Omogenità dell'outgroup
Outgroup Homogeneity
È la tendenza a percepire tutti i membri di un gruppo a cui non si appartiene come simili tra loro. Il pensiero 'sono tutti uguali' ne è l'esempio tipico.
Details
Che cos'è l'omogenità dell'outgroup?
L'omogenità dell'outgroup è un bias cognitivo per cui percepiamo i membri del nostro gruppo (ingroup) come diversi e variegati, mentre tendiamo a vedere i membri di un gruppo esterno (outgroup) come molto simili tra loro. Scopriamolo insieme con Mindy.
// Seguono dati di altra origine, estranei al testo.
Organism: Commensalibacter papalotli (ex Servin-Garciduenas et al. 2014). Proteins placed by automatic annotation (unreviewed entries).

Member: enoyl-[acyl-carrier-protein] reductase (NADH) (EC 1.3.1.9). Genes: COMX_07880 (W7DSJ8)
  a 2,3-saturated acyl-[ACP] + NAD(+) = a (2E)-enoyl-[ACP] + NADH + H(+) [RHEA:10240]
Member: beta-ketoacyl-[acyl-carrier-protein] synthase III (EC 2.3.1.180). Genes: fabH (COMX_02665, W7DUH9)
  malonyl-[ACP] + acetyl-CoA + H(+) = 3-oxobutanoyl-[ACP] + CO2 + CoA [RHEA:12080]
Member: 3-oxoacyl-[acyl-carrier-protein] reductase (EC 1.1.1.100). Genes: COMX_07055 (W7DK72)
  a (3R)-hydroxyacyl-[ACP] + NADP(+) = a 3-oxoacyl-[ACP] + NADPH + H(+) [RHEA:17397]
Member: beta-ketoacyl-[acyl-carrier-protein] synthase I (EC 2.3.1.41); beta-ketoacyl-[acyl-carrier-protein] synthase II (EC 2.3.1.179). Genes: COMX_07045 (W7DS59)
  a fatty acyl-[ACP] + malonyl-[ACP] + H(+) = a 3-oxoacyl-[ACP] + holo-[ACP] + CO2 [RHEA:22836]
  (9Z)-hexadecenoyl-[ACP] + malonyl-[ACP] + H(+) = 3-oxo-(11Z)-octadecenoyl-[ACP] + holo-[ACP] + CO2 [RHEA:55040]
Other members. Genes: COMX_08450 (W7DZ77), acpP (COMX_07050, W7E3V9)

Pathway: fatty acid biosynthesis (lipid metabolism) in Commensalibacter papalotli (ex Servin-Garciduenas et al. 2014).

Perché si verifica questo fenomeno?
Questo bias nasce dall'asimmetria delle informazioni. Interagiamo molto di più con i membri del nostro gruppo, quindi conosciamo le loro differenze individuali. Con i membri dell'outgroup, invece, i contatti sono scarsi e non abbiamo l'opportunità di cogliere le loro caratteristiche personali. Di conseguenza, generalizziamo l'intero gruppo sulla base di poche caratteristiche comuni.
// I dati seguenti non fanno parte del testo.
Fatty acid biosynthesis in Chaetomium globosum CBS 148.51

Class: Lipid metabolism. Proteins placed by automatic annotation (unreviewed entries).

Member: very-long-chain (3R)-3-hydroxyacyl-CoA dehydratase (EC 4.2.1.134). Genes: CHGG_03038 (Q2H9R6)
  a very-long-chain (3R)-3-hydroxyacyl-CoA = a very-long-chain (2E)-enoyl-CoA + H2O [RHEA:45812]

Gli effetti dell'omogenità dell'outgroup
Questo bias può diventare la base di stereotipi e pregiudizi. Il pensiero «tutti in quel gruppo sono così» ignora l'unicità di ogni individuo e può portare ad atteggiamenti discriminatori. Inoltre, intensifica i conflitti tra gruppi e ostacola la comprensione reciproca.
Come superarlo?
Secondo l'ipotesi del contatto (Contact Hypothesis), un contatto positivo e paritario con i membri dell'outgroup è efficace nel ridurre questo bias. Interagire personalmente con persone di background diversi permette di riconoscere naturalmente la diversità all'interno di qualsiasi gruppo.
Il consiglio caloroso di Mindy
Quando ti viene in mente 'sono tutti uguali', fermati un momento e pensa alle tante persone diverse che compongono quel gruppo. Ogni persona ha la sua storia unica. Avvicinati con una mente aperta e si aprirà una nuova comprensione.
💡 Esempio della vita reale
Percepire gli studenti della propria scuola come tutti diversi tra loro, ma pensare agli studenti di un'altra scuola come 'tutti uguali' — questo è un esempio di omogenità dell'outgroup.
Questo contenuto è a scopo educativo e non sostituisce una diagnosi medica professionale.